Student financial aid could hurt, not help tuition rates

When colleges act like businesses, students should expect inflation and rises in tuition.

William Rickards

William RickardsWith students heading back to classes and tuition payments and reimbursements being doled out, it seems as if every fall students and parents alike are forced to reflect on the actual cost of a college education.

Temple has grappled with this question this year, approving a 2.8 percent increase in tuition for the 2015-2016 school year in addition to raising the University Service Fee by $100 last week.

“Our goal is to keep the tuition increase as low as possible and to increase financial aid as much as possible so we can help students manage debt and get out in four years,” Chief Financial Officer and Treasurer Ken Kaiser said in an interview with The Temple News earlier this semester.

As I’m certain Kaiser is aware, tuition rates have skyrocketed in recent years. According to College Board, tuition prices have risen at a rate of almost three times that of normal expenses, long outstripping even credit card debt. Politifact says a bachelor’s degree in the United States currently takes an average of six years to attain and 33 percent of all students take more than six years.

For those students who take even one semester—let alone four—more than the standard eight that a bachelor’s degree is advertised to take, tuition could financially hinder their success.

With these increases, the natural reaction by “compassionate” lawmakers and college administrators is to also increase student aid to those who cannot afford tuition. But a recent report from the New York Federal Reserve Bank indicates while increased federal aid is afforded with good intentions, it may actually make students worse off, and above all, it inflates tuition rates.

According to the report, higher college tuition rates can be traced to increases in federal aid through Pell Grants and unsubsidized loans.

“We find that each additional Pell Grant dollar to an institution leads to a roughly 55-cent increase in sticker price tuition,” the report said. “For subsidized loans, we find a somewhat larger pass through effect of about 70 percent. We also find a loading of tuition on unsubsidized loans of 30 percent.”

Because the university knows aid will likely be afforded to those who can’t pay the sticker price up-front, it can go ahead with raises in tuition, usually only a few percentage points per year.

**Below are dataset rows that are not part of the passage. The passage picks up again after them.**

Path2Models BMID000000141717: Porphyrin and chlorophyll metabolism
Organism: Flavobacterium branchiophilum (strain FL-15)
17 reactions and 26 genes.
The model assigns no subsystems; reactions are grouped by the KEGG pathway of their KEGG reaction. Arrows are two-way because the pipeline did not curate directions.

reaction | equation | compartment | EC | gene rule | PMID
protoheme IX farnesyltransferase | H2O + heme b + Farnesyl diphosphate <=> diphosphate(3-) + ferroheme o | intracellular | 2.5.1.- | FBFL15_2239 or MetaCyc_GHGD_2239_MONOMER | -
R07412 | ferroheme o <=> heme a | intracellular | - | FBFL15_1694 | -
L-glutamate:tRNA(Glu) ligase (AMP-forming) | ATP + L-glutamate + tRNA(Glu) <=> diphosphate(3-) + AMP + L-glutamyl-tRNA(Glu) | intracellular | 6.1.1.17, 6.1.1.24 | FBFL15_0007 or MetaCyc_GHGD_7_MONOMER | -
L-glutamate-semialdehyde: NADP+ oxidoreductase(L-glutamyl-tRNA(Glu)-forming) | H(+) + NADPH + L-glutamyl-tRNA(Glu) <=> (S)-4-amino-5-oxopentanoic acid zwitterion + NADP(+) + tRNA(Glu) | intracellular | 1.2.1.70 | FBFL15_0072 or MetaCyc_GHGD_72_MONOMER | -
(S)-4-Amino-5-oxopentanoate 4,5-aminomutase | 5-aminolevulinate <=> (S)-4-amino-5-oxopentanoic acid zwitterion | intracellular | 5.4.3.8 | FBFL15_2369 or MetaCyc_GHGD_2369_MONOMER | -
protoheme ferro-lyase (protoporphyrin-forming) | 2 H(+) + heme b <=> Fe(2+) + Protoporphyrin | intracellular | 4.99.1.1 | FBFL15_0068 or MetaCyc_GHGD_68_MONOMER | -
S-Adenosyl-L-methionine:uroporphyrin-III C-methyltransferase | H(+) + 2 H(+) + siroheme <=> Fe(2+) + sirohydrochlorin | intracellular | 4.99.1.4 | FBFL15_2618 or MetaCyc_GHGD_2619_MONOMER | -
S-Adenosyl-L-methionine:uroporphyrin-III C-methyltransferase | H(+) + NADH(2-) + sirohydrochlorin <=> NAD(+) + dihydrosirohydrochlorin | intracellular | 1.3.1.76, 2.1.1.107 | FBFL15_2618 | -
S-adenosyl-L-methionine:uroporphyrin-III C-methyltransferase | H(+) + 2 S-adenosyl-L-homocysteine + dihydrosirohydrochlorin <=> 2 S-adenosyl-L-methionine + uroporphyrinogen III(8-) | intracellular | 2.1.1.107 | FBFL15_2619 | -
coproporphyrinogen-III:S-adenosyl-L-methionine oxidoreductase(decarboxylating) | 2 CO(2) + 2 5'-deoxyadenosine + protoporphyrinogen(2-) + 2 L-methionine zwitterion <=> 2 S-adenosyl-L-methionine + coproporphyrinogen III(4-) | intracellular | 1.3.99.22 | FBFL15_0286 or FBFL15_0080 or MetaCyc_GHGD_286_MONOMER | -
Coproporphyrinogen:oxygen oxidoreductase(decarboxylating) | 2 H(+) + dioxygen + coproporphyrinogen III(4-) <=> 2 CO(2) + 2 H2O + protoporphyrinogen(2-) | intracellular | 1.3.3.3 | FBFL15_0080 or FBFL15_0286 or MetaCyc_GHGD_80_MONOMER or MetaCyc_GHGD_286_MONOMER | -
Uroporphyrinogen-III carboxy-lyase | 4 H(+) + uroporphyrinogen III(8-) <=> 4 CO(2) + coproporphyrinogen III(4-) | intracellular | 4.1.1.37 | FBFL15_0076 or MetaCyc_GHGD_76_MONOMER | -
Uroporphyrinogen I carboxy-lyase | 4 H(+) + uroporphyrinogen I <=> 4 CO(2) + coproporphyrinogen I | intracellular | 4.1.1.37 | FBFL15_0076 or MetaCyc_GHGD_76_MONOMER | -
protoporphyrinogen-IX:oxygen oxidoreductase | 3 hydrogen peroxide + Protoporphyrin <=> protoporphyrinogen(2-) + 3 dioxygen | intracellular | 1.3.3.4 | MetaCyc_GHGD_654_MONOMER | -
Hydroxymethylbilane hydro-lyase(cyclizing) | H2O + uroporphyrinogen III(8-) <=> preuroporphyrinogen(8-) | intracellular | 4.2.1.75 | FBFL15_0075 or FBFL15_0678 | -
porphobilinogen:(4-[2-carboxyethyl]-3-[carboxymethyl]pyrrol-2-yl)methyltransferase (hydrolysing) | H2O + 4 porphobilinogen(1-) <=> 4 NH4(+) + preuroporphyrinogen(8-) | intracellular | 2.5.1.61, 4.2.1.24, 4.3.1.8 | FBFL15_0073 | -
5-aminolevulinate hydro-lyase (adding 5-aminolevulinate and cyclizing; porphobilinogen-forming) | H(+) + 2 H2O + porphobilinogen(1-) <=> 2 5-aminolevulinate | intracellular | 4.2.1.24 | FBFL15_0132 or MetaCyc_GHGD_132_MONOMER | -
- 1,2-dioctadec-11-enoyl-sn-glycerol 3-phosphate + CTP <=> PPi + CDP-1,2-dioctadec-11-enoylglycerol in the cytoplasm. CDP-diacylglycerol synthetase (n-C18:1) (EC 2.7.7.41), encoded by (PA14_17120) or (PA14_31760).
- ATP + 1,2-Diacyl-sn-glycerol dioctadec-11-enoyl <=> ADP + 1,2-dioctadec-11-enoyl-sn-glycerol 3-phosphate in the cytoplasm. diacylglycerol kinase (n-C18:1) (EC 2.7.1.107), encoded by PA14_17675.
- Glycerol-3-phosphate + CDP-1,2-dianteisoheptadecanoylglycerol <=> CMP + Dianteisoheptadecanoylphosphatidylglycerophosphate in the cytoplasm. anteisoheptadecanoyl-CDPdiacylglycerol:sn-glycerol-3-phosphate 3-phosphatidyltransferase (EC 2.7.8.5), encoded by PA14_30670.
- H2O + Dianteisoheptadecanoylphosphatidylglycerophosphate => H+ + Phosphate + Dianteisoheptadecanoylphosphatidylglycerol in the cytoplasm. anteisoheptadecanoyl-Phosphatidylglycerophosphate phosphohydrolase (EC 3.1.3.27), encoded by PA14_11470.
- Glycerol-3-phosphate + CDP-1,2-dianteisopentadecanoylglycerol <=> CMP + Dianteisopentadecanoylphosphatidylglycerophosphate in the cytoplasm. anteisopentadecanoyl-CDPdiacylglycerol:sn-glycerol-3-phosphate 3-phosphatidyltransferase (EC 2.7.8.5), encoded by PA14_30670.
- H2O + Dianteisopentadecanoylphosphatidylglycerophosphate => H+ + Phosphate + Dianteisopentadecanoylphosphatidylglycerol in the cytoplasm. anteisopentadecanoyl-Phosphatidylglycerophosphate phosphohydrolase (EC 3.1.3.27), encoded by PA14_11470.
- Glycerol-3-phosphate + CDP-1,2-diisoheptadecanoylglycerol <=> CMP + Diisoheptadecanoylphosphatidylglycerophosphate in the cytoplasm. isoheptadecanoyl-CDPdiacylglycerol:sn-glycerol-3-phosphate 3-phosphatidyltransferase (EC 2.7.8.5), encoded by PA14_30670.
- H2O + Diisoheptadecanoylphosphatidylglycerophosphate => H+ + Phosphate + Diisoheptadecanoylphosphatidylglycerol in the cytoplasm. isoheptadecanoyl-Phosphatidylglycerophosphate phosphohydrolase (EC 3.1.3.27), encoded by PA14_11470.
- Glycerol-3-phosphate + CDP-1,2-diisohexadecanoylglycerol <=> CMP + Diisohexadecanoylphosphatidylglycerophosphate in the cytoplasm. isohexadecanoyl-CDPdiacylglycerol:sn-glycerol-3-phosphate 3-phosphatidyltransferase (EC 2.7.8.5), encoded by PA14_30670.
- H2O + Diisohexadecanoylphosphatidylglycerophosphate => H+ + Phosphate + Diisohexadecanoylphosphatidylglycerol in the cytoplasm. isohexadecanoyl-Phosphatidylglycerophosphate phosphohydrolase (EC 3.1.3.27), encoded by PA14_11470.
- Glycerol-3-phosphate + CDP-1,2-diisopentadecanoylglycerol <=> CMP + Diisopentadecanoylphosphatidylglycerophosphate in the cytoplasm. isopentadecanoyl-CDPdiacylglycerol:sn-glycerol-3-phosphate 3-phosphatidyltransferase (EC 2.7.8.5), encoded by PA14_30670.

Over the average six years it takes to obtain the degree, though, that adds up.

Tuition rates at both private and public institutions have long outpaced normal inflation. Far from the quality of education miraculously rising to enormous levels necessitating some huge cost, many believe tuition rates have been artificially inflated for some time now.

Outside intrusion from federal loans and grants have produced an environment in which colleges are actually rewarded with federal money when they raise tuition.

According to The Center for College Affordability and Productivity, before 1978, federal aid programs were largely non-existent or quantitatively much smaller than today. Tuition fees today would be more than 40 percent lower if pre-1978 fee growth had been maintained. Typical state schools would have in-state sticker prices of about $5,000 or so, with the more prestigious ones perhaps charging around $7,000.

College, like any business, will raise tuition rates as high as the consumer can bear. If this sounds familiar, it is because a similar bubble—the housing market—was created and broke in 2008.

This inflation is nothing new, and universities are not some malicious entities seeking to jack tuition prices sky high. Instead, like any market, universities are responding to an outer market force pushing tuition higher, often with students’ best intentions.

Unfortunately, with the problem of rising tuition costs, “best intentions” can sometimes have disastrous consequences.